++++ Data records ++++

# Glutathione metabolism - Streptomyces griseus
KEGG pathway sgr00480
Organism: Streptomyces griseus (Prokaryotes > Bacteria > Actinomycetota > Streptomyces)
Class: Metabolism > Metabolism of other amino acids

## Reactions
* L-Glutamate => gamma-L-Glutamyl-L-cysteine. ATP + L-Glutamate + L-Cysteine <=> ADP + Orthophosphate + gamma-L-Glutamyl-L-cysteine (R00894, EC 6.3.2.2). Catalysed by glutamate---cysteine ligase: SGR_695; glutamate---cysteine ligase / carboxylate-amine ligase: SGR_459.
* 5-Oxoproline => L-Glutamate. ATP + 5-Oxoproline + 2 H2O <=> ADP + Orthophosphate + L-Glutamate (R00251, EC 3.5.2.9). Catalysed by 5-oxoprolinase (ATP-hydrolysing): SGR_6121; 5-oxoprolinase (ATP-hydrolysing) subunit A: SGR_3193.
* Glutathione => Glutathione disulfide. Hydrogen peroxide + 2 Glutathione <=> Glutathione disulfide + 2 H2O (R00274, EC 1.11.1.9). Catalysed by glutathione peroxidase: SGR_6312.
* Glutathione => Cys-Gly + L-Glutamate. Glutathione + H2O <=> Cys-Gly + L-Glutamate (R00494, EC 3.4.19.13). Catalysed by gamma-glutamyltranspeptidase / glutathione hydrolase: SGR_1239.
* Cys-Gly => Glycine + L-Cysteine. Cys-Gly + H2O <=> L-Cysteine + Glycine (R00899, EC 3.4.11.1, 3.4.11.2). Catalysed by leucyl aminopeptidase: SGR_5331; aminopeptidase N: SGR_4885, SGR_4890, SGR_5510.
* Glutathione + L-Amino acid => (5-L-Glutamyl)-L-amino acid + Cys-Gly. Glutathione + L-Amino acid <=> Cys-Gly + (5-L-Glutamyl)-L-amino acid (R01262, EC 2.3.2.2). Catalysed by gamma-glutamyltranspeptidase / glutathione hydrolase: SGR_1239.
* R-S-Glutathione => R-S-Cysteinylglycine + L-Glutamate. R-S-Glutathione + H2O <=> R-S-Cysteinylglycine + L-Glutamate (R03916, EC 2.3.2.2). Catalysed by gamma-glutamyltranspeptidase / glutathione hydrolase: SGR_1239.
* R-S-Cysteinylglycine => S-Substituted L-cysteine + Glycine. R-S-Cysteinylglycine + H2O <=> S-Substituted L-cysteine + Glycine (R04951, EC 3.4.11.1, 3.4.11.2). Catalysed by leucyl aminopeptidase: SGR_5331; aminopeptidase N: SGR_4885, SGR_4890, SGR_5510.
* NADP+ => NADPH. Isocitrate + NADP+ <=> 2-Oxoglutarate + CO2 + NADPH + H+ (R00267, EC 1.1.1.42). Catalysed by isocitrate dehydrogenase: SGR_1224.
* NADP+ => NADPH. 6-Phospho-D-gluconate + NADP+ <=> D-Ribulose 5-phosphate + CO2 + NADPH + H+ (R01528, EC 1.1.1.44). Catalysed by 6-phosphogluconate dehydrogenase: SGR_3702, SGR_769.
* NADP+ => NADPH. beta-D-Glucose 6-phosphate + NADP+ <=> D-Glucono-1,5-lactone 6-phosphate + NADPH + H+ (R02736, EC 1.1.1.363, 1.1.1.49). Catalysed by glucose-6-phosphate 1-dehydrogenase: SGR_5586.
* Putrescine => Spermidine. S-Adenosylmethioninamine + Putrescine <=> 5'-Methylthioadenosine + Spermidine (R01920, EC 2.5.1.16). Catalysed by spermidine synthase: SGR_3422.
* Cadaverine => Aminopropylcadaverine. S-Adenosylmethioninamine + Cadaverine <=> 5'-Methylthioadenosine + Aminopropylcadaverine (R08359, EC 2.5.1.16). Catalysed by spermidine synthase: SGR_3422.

++++

▶ **Problem requirements**
Having read the entries above, set each one down again exactly.

▶ **Response**
# Glutathione metabolism - Streptomyces griseus
KEGG pathway sgr00480
Organism: Streptomyces griseus (Prokaryotes > Bacteria > Actinomycetota > Streptomyces)
Class: Metabolism > Metabolism of other amino acids

## Reactions
* L-Glutamate => gamma-L-Glutamyl-L-cysteine. ATP + L-Glutamate + L-Cysteine <=> ADP + Orthophosphate + gamma-L-Glutamyl-L-cysteine (R00894, EC 6.3.2.2). Catalysed by glutamate---cysteine ligase: SGR_695; glutamate---cysteine ligase / carboxylate-amine ligase: SGR_459.
* 5-Oxoproline => L-Glutamate. ATP + 5-Oxoproline + 2 H2O <=> ADP + Orthophosphate + L-Glutamate (R00251, EC 3.5.2.9). Catalysed by 5-oxoprolinase (ATP-hydrolysing): SGR_6121; 5-oxoprolinase (ATP-hydrolysing) subunit A: SGR_3193.
* Glutathione => Glutathione disulfide. Hydrogen peroxide + 2 Glutathione <=> Glutathione disulfide + 2 H2O (R00274, EC 1.11.1.9). Catalysed by glutathione peroxidase: SGR_6312.
* Glutathione => Cys-Gly + L-Glutamate. Glutathione + H2O <=> Cys-Gly + L-Glutamate (R00494, EC 3.4.19.13). Catalysed by gamma-glutamyltranspeptidase / glutathione hydrolase: SGR_1239.
* Cys-Gly => Glycine + L-Cysteine. Cys-Gly + H2O <=> L-Cysteine + Glycine (R00899, EC 3.4.11.1, 3.4.11.2). Catalysed by leucyl aminopeptidase: SGR_5331; aminopeptidase N: SGR_4885, SGR_4890, SGR_5510.
* Glutathione + L-Amino acid => (5-L-Glutamyl)-L-amino acid + Cys-Gly. Glutathione + L-Amino acid <=> Cys-Gly + (5-L-Glutamyl)-L-amino acid (R01262, EC 2.3.2.2). Catalysed by gamma-glutamyltranspeptidase / glutathione hydrolase: SGR_1239.
* R-S-Glutathione => R-S-Cysteinylglycine + L-Glutamate. R-S-Glutathione + H2O <=> R-S-Cysteinylglycine + L-Glutamate (R03916, EC 2.3.2.2). Catalysed by gamma-glutamyltranspeptidase / glutathione hydrolase: SGR_1239.
* R-S-Cysteinylglycine => S-Substituted L-cysteine + Glycine. R-S-Cysteinylglycine + H2O <=> S-Substituted L-cysteine + Glycine (R04951, EC 3.4.11.1, 3.4.11.2). Catalysed by leucyl aminopeptidase: SGR_5331; aminopeptidase N: SGR_4885, SGR_4890, SGR_5510.
* NADP+ => NADPH. Isocitrate + NADP+ <=> 2-Oxoglutarate + CO2 + NADPH + H+ (R00267, EC 1.1.1.42). Catalysed by isocitrate dehydrogenase: SGR_1224.
* NADP+ => NADPH. 6-Phospho-D-gluconate + NADP+ <=> D-Ribulose 5-phosphate + CO2 + NADPH + H+ (R01528, EC 1.1.1.44). Catalysed by 6-phosphogluconate dehydrogenase: SGR_3702, SGR_769.
* NADP+ => NADPH. beta-D-Glucose 6-phosphate + NADP+ <=> D-Glucono-1,5-lactone 6-phosphate + NADPH + H+ (R02736, EC 1.1.1.363, 1.1.1.49). Catalysed by glucose-6-phosphate 1-dehydrogenase: SGR_5586.
* Putrescine => Spermidine. S-Adenosylmethioninamine + Putrescine <=> 5'-Methylthioadenosine + Spermidine (R01920, EC 2.5.1.16). Catalysed by spermidine synthase: SGR_3422.
* Cadaverine => Aminopropylcadaverine. S-Adenosylmethioninamine + Cadaverine <=> 5'-Methylthioadenosine + Aminopropylcadaverine (R08359, EC 2.5.1.16). Catalysed by spermidine synthase: SGR_3422.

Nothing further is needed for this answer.